■ INFORMATION SHOWN
Paper: PMC6859476
Gene lists read by software from the paper's tables and supplementary files (Rummagene). Names were converted to human gene symbols, whatever the organism studied; row order is not kept.

Column: main.nxml--Gene_Name
Caption: prepared using the QuantiTect Reverse Transcription Kit (Qiagen). TaqMan Gene Expression Assays (Life Technologies) (**Supplementary Table E3**)  qPCR primer/probe setsCDX2FGF4GAPDHGATA6GSCNANOGOCT4PAX6PRDM14SOX1SOX17SOX2STELLAT
Genes (14): CDX2 DPPA3 FGF4 GAPDH GATA6 GSC NANOG PAX6 POU5F1 PRDM14 SOX1 SOX17 SOX2 TBXT

Column: mmc2.xls-Table_S5-Unnamed_0; mmc2.xls-Table_S5-id
Genes (214): ABCC4 ACSS1 AFAP1 AHRR AKR1C1 ALDH1A1 ANK1 ANO6 APOBEC3C ARHGAP18 ARHGAP6 ASS1 BCL2 BIN2 BLVRB C11orf21 C1QTNF4 C3orf52 C4B CAMK1 CARMIL1 CAVIN2 CD200 CD226 CD3D CD44 CD52 CD55 CD84 CDH6 CDKN2D CLC CLEC1B CMTM5 COL24A1 CPAMD8 CPEB4 CPNE5 CR1L CSF3R CYP1B1 CYTH4 CYTIP DAAM1 DAPP1 DDIT4 DGKI DMTN DNAAF3 DNAJC6 DOK2 DUSP6 EGF EHD3 EMP3 ENTREP1 EPHA7 EPHX2 EXOC3L4 F13A1 FAXDC2 FCER1G FCGR2A FCGRT FERMT3 FGF23 FLRT2 FLT1 FOLR1 FOXN2 GABRE GALNT18 GAS7 GASK1B GATA1 GCKR GCNT1 GGT5 GJA4 GNAZ GP1BA GP5 GP9 GSAP GSTA1 GUCY1B1 GYPB HBA1 HBD HBG2 HEMGN HIPK2 HNMT HOPX HS3ST3B1 HVCN1 ID1 IFI16 ITGA2B ITGB3 JAML JUN KALRN KCNAB2 KCNJ11 KCNK1 KCTD12 KEL LASP1NB LAT2 LCN2 LDLRAD4 LGALSL LHFPL2 LIMS1 LMNA LPL LTBP1 LURAP1L LY6G6F LY6G6F-LY6G6D MED12L MFAP3L MFSD2B MMP9 MPIG6B MPO MPP7 MPZL2 MYCN MYCT1 MYLK MYO18A MYO18B NCF4 OAS1 PDE4B PDE5A PDGFB PF4V1 PIK3C2B PIK3CB PKHD1L1 PLCG2 PLEK PLPP3 PPBP PRAM1 PRKAR2B PSTPIP1 RAB27B RAB7B RBPMS2 RFLNB RGS1 RGS6 RHEX RIPOR3 RNASE1 RTN1 RUNX3 RXFP1 S100A6 S100A9 S100B S100P SCGN SCN4B SELP SERPINF1 SETBP1 SIPA1L2 SLC17A9 SLC2A14 SLC2A3 SLC35D3 SLC37A1 SLC40A1 SLC48A1 SLC6A2 SLC9A9 SLCO1C1 SNCAIP SOX7 SPDYC SPINK2 SPX SRC SRGN STX11 STX1A SYT4 TBX18 TC2N TFR2 THBD THBS1 TIMP3 TMEM40 TNNI1 TNNT1 TNS3 TRAF3IP3 TREML1 TRPC6 TSPAN2 TSPAN33 TUBAL3 TUBB1 VANGL2 VCAN VCL WDFY4 WNT11

Column: mmc2.xls-Table_S5-symbol
Genes (213): ABCC4 ACSS1 AFAP1 AHRR AKR1C1 ALDH1A1 ANK1 ANO6 APOBEC3C ARHGAP18 ARHGAP6 ASS1 BCL2 BIN2 BLVRB C11orf21 C1QTNF4 C3orf52 C4B CAMK1 CARMIL1 CAVIN2 CD200 CD226 CD3D CD44 CD52 CD55 CD84 CDH6 CDKN2D CLC CLEC1B CMTM5 COL24A1 CPAMD8 CPEB4 CPNE5 CR1L CSF3R CYP1B1 CYTH4 CYTIP DAAM1 DAPP1 DDIT4 DGKI DMTN DNAAF3 DNAJC6 DOK2 DUSP6 EGF EHD3 EMP3 ENTREP1 EPHA7 EPHX2 EXOC3L4 F13A1 FAXDC2 FCER1G FCGR2A FCGRT FERMT3 FGF23 FLRT2 FLT1 FOLR1 FOXN2 GABRE GALNT18 GAS7 GASK1B GATA1 GCKR GCNT1 GGT5 GJA4 GNAZ GP1BA GP5 GP9 GSAP GSTA1 GUCY1B1 GYPB HBA1 HBD HBG2 HEMGN HIPK2 HNMT HOPX HS3ST3B1 HVCN1 ID1 IFI16 ITGA2B ITGB3 JAML JUN KALRN KCNAB2 KCNJ11 KCNK1 KCTD12 KEL LASP1NB LAT2 LCN2 LDLRAD4 LGALSL LHFPL2 LIMS1 LMNA LPL LTBP1 LURAP1L LY6G6F MED12L MFAP3L MFSD2B MMP9 MPIG6B MPO MPP7 MPZL2 MYCN MYCT1 MYLK MYO18A MYO18B NCF4 OAS1 PDE4B PDE5A PDGFB PF4V1 PIK3C2B PIK3CB PKHD1L1 PLCG2 PLEK PLPP3 PPBP PRAM1 PRKAR2B PSTPIP1 RAB27B RAB7B RBPMS2 RFLNB RGS1 RGS6 RHEX RIPOR3 RNASE1 RTN1 RUNX3 RXFP1 S100A6 S100A9 S100B S100P SCGN SCN4B SELP SERPINF1 SETBP1 SIPA1L2 SLC17A9 SLC2A14 SLC2A3 SLC35D3 SLC37A1 SLC40A1 SLC48A1 SLC6A2 SLC9A9 SLCO1C1 SNCAIP SOX7 SPDYC SPINK2 SPX SRC SRGN STX11 STX1A SYT4 TBX18 TC2N TFR2 THBD THBS1 TIMP3 TMEM40 TNNI1 TNNT1 TNS3 TRAF3IP3 TREML1 TRPC6 TSPAN2 TSPAN33 TUBAL3 TUBB1 VANGL2 VCAN VCL WDFY4 WNT11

■ WORK REQUIRED
For each line above that includes "Column", make a copy.

■ EXERCISE OUTPUT
Column: main.nxml--Gene_Name
Column: mmc2.xls-Table_S5-Unnamed_0; mmc2.xls-Table_S5-id
Column: mmc2.xls-Table_S5-symbol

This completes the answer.